Run these commands in Cloud Shell. For more information, go to the Google Cloud documentation on Exporting your Google Cloud resources to Terraform format.
-
Set the environment.
export GCP_PROJECT=YOUR_GOOGLE_CLOUD_PROJECT_ID_WHERE_YOUR_GKE_CLUSTER_EXISTS
export GSA_KEY_FILE=PATH/TO/STORE/KEY/FILE -
Create the service account.
gcloud iam service-accounts create gke-user \
--description "GKE User" \
--display-name "gke-user" -
Configure the IAM policy binding. The service account must be able to provision Kubernetes resources.
gcloud projects add-iam-policy-binding $GCP_PROJECT \
--member="serviceAccount:$GSA_NAME@$GCP_PROJECT.iam.gserviceaccount.com" \
--role="roles/container.admin" -
Download and save the GSA key. The Google Cloud user you are using must have the Security Admin role to generate GSA keys.

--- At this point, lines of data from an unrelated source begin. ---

Disease: brain small vessel disease 1
Species: Xenopus tropicalis
Database: Alliance of Genome Resources disease annotations
Description: A brain small vessel disease that is characterized by fragile small blood vessels in the brain, leukoencephalopathy, increased risk of stroke, seizure and migraine and in some cases Axenfeld-Riegar anomaly that has material basis in autosomal dominant inheritance of heterozygous mutation in the collagen type IV alpha 1 chain gene (COL4A1) on chromosome 13q34.
Identifier: DOID:0090125
Synonyms: autosomal dominant retinal arteriolar tortuosity, infantile hemiparesis, and leukencephalopathy; brain small vessel disease 1 with or without ocular anomalies; brain small vessel disease with Axenfeld-Riegar anomaly; brain small vessel disease with Axenfeld-Rieger anomaly; brain small vessel disease with hemorrhage; brain small vessel disease with or without ocular anomalies
Parent terms: is a autosomal dominant disease; is a brain small vessel disease; is a Retinal Hemorrhage; is a Leukoencephalopathies
Evidence codes: IEA electronic annotation

Associated genes (1):
- col4a1 (collagen, type IV, alpha 1): implicated via orthology, IEA based on COL4A1 (Hsa), Col4a1 (Mmu), col4a1 (Dre)
Relations of Homo sapiens ATOX1 in MSigDB transcription factor motif sets, through Pathway Commons

ATOX1 has its expression controlled by TCF3.
Organism: Drosophila melanogaster
Source: Alliance of Genome Resources disease annotations
Evidence codes: IEA electronic annotation

Associated genes (1):
- vtd (verthandi): implicated via orthology, IEA based on RAD21 (Hsa) | implicated, CEA (P{TRiP.GL00522}unspecified) PMID:37036413

Disease: Cornelia de Lange syndrome 4
A Cornelia de Lange syndrome that has material basis in heterozygous mutation in the RAD21 gene, which encodes a component of the cohesin complex, on chromosome 8q24.
Identifier: DOID:0080508
Synonyms: CDLS4; Cornelia de Lange syndrome 4 with or without midline brain defects
Parent terms: is a autosomal dominant disease; is a Cornelia de Lange syndrome
Acetivibrio thermocellus ATCC 27405: curated Gene Ontology annotations
Source: UniProt-GOA
Evidence codes: EXP inferred from experiment; IDA direct assay; IMP mutant phenotype; IPI physical interaction; ISS sequence or structural similarity

cellulose catabolic process (biological process, GO:0030245)
- Cthe_2159 (Carbohydrate-binding domain-containing protein Cthe_2159): NOT involved in, IDA PMID:25286843
- celE (Cellulase/esterase CelE): involved in, IDA PMID:3066698

glucomannan catabolic process (biological process, GO:2000884)
- celE: involved in, IDA PMID:19338387

pectin catabolic process (biological process, GO:0045490)
- Cthe_2159: NOT involved in, IDA PMID:25286843

polysaccharide catabolic process (biological process, GO:0000272)
- Lam81A (Glucan endo-1,3-beta-D-glucosidase): involved in, IDA PMID:29870811

xylan catabolic process (biological process, GO:0045493)
- celE: involved in, IDA PMID:19338387

cellulosome (cellular component, GO:0043263)
- celG (Endoglucanase G): located in, IDA PMID:8501039

extracellular region (cellular component, GO:0005576)
- Lam81A: located in, ISS

ATP hydrolysis activity (molecular function, GO:0016887)
- Cthe_2577 (Inorganic triphosphatase): enables, IDA PMID:17303560

S-adenosylhomocysteine deaminase activity (molecular function, GO:0050270)
- mtaD (5-methylthioadenosine/S-adenosylhomocysteine deaminase): enables, IDA PMID:23968233

acetylxylan esterase activity (molecular function, GO:0046555)
- celE: enables, IDA PMID:19338387

calcium ion binding (molecular function, GO:0005509)
- Cthe_2159: enables, IDA PMID:25286843
- Lam81A: enables, IDA PMID:29870811

cellulase activity (molecular function, GO:0008810)
- Cthe_2159: NOT enables, IDA PMID:25286843
- celH (Endoglucanase H): enables, IMP PMID:2197182
- celE: enables, IDA PMID:3066698; enables, EXP PMID:1991028
- Cthe_0043 (Endoglucanase): enables, IDA PMID:12624213
- celG: enables, IDA PMID:8501039

cellulose binding (molecular function, GO:0030248)
- Cthe_2159: enables, IDA PMID:25286843
- celE: enables, IDA PMID:19338387

endo-1,4-beta-xylanase activity (molecular function, GO:0031176)
- rsgI6 (Anti-sigma-I factor RsgI6): enables, EXP PMID:20820855
- xynZ (Endo-1,4-beta-xylanase Z): enables, IDA PMID:3139632

galacturonan binding (molecular function, GO:0048028)
- Cthe_2159: enables, IDA PMID:25286843

glucan endo-1,3-beta-D-glucosidase activity (molecular function, GO:0042973)
- Lam81A: enables, IDA PMID:29870811

glycine-tRNA ligase activity (molecular function, GO:0004820)
- glyQS (Glycine--tRNA ligase): enables, ISS

identical protein binding (molecular function, GO:0042802)
- celI (Endoglucanase 1): enables, IPI with UniProtKB:Q02934 PMID:19302786
- Cthe_2767 (Small RNA 2'-O-methyltransferase): enables, IPI with UniProtKB:A3DJ37 PMID:22847431

inorganic triphosphate phosphatase activity (molecular function, GO:0050355)
- Cthe_2577: enables, IDA PMID:17303560

magnesium ion binding (molecular function, GO:0000287)
- Lam81A: enables, IDA PMID:29870811

nickel cation binding (molecular function, GO:0016151)
- Lam81A: enables, IDA PMID:29870811

pectin lyase activity (molecular function, GO:0047490)
- Cthe_2159: NOT enables, IDA PMID:25286843

protein binding (molecular function, GO:0005515)
- Cthe_1307 (SLH domain-containing protein): enables, IPI with UniProtKB:Q06851 PMID:16384918
- cipA (Cellulosomal-scaffolding protein A): enables, IPI with UniProtKB:P51584 PMID:14623971; enables, IPI with UniProtKB:A3DF10 PMID:16384918; enables, IPI with UniProtKB:P51584 PMID:17360613
- Cthe_0535 (Uncharacterized protein): enables, IPI with UniProtKB:A3DCU1 PMID:26201595
- Cthe_2767: enables, IPI with UniProtKB:A3DJ38 PMID:22847431
- Cthe_0534 (ABC-type bacteriocin transporter): enables, IPI with UniProtKB:A3DCU2 PMID:26201595
- Cthe_2768 (Metallophosphoesterase): enables, IPI with UniProtKB:A3DJ37 PMID:22847431

protein dimerization activity (molecular function, GO:0046983)
- glyQS: enables, ISS

sigma factor activity (molecular function, GO:0016987)
- sigI1 (RNA polymerase sigma factor SigI1): enables, IDA PMID:20937888

xylan binding (molecular function, GO:2001062)
- Cthe_2159: enables, IDA PMID:25286843

xylan endo-1,3-beta-xylosidase activity (molecular function, GO:0033905)
- xynZ: enables, IDA PMID:3139632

gcloud iam service-accounts keys create "${GSA_KEY_FILE}" \
--iam-account="gke-user@${GCP_PROJECT}.iam.gserviceaccount.com" -
In your Harness project, save the GSA key as a Harness file secret.
Create a Terraform workspace
-
In your Terraform Cloud account, create a workspace called
vanilla-gke
. -
Update the workspace settings to use Version Control and point to
$TFC_GKE_REPO
, which is thevanilla-gke
tutorial repo. -
Configure the workspace with the following variables:
Key Value Category gcp_project
Sensitive - write only terraform gcp_region
Select a region terraform GOOGLE_CREDENTIALS
Sensitive - write only env GOOGLE_CREDENTIALS
is a Google Service Account JSON key with permissions to create GKE clusters. Terraform uses this key to create the GKE cluster. When you add the key to your Terraform variables, it must be base64 encoded. For example, the following command encodesYOUR_GOOGLE_CREDENTIALS_KEY_FILE
in base64 format:cat YOUR_GOOGLE_CREDENTIALS_KEY_FILE | tr -d \\n
For required roles and permissions, go to the
vanilla-gke
tutorial repo documentation: Prerequisites.For more information, go to the
vanilla-gke
tutorial repo documentation: Terraform Inputs. -
Create a variable called
$TF_WORKSPACE
and set the value to the name of your Terraform Cloud organization. -
In your Terraform Cloud user settings, Create an API token. This token is used to pull outputs from Terraform runs.
-
Save the API token to a variable named
$TF_TOKEN_app_terraform_io
. You will refer to this token in your Harness CI pipeline later in this tutorial.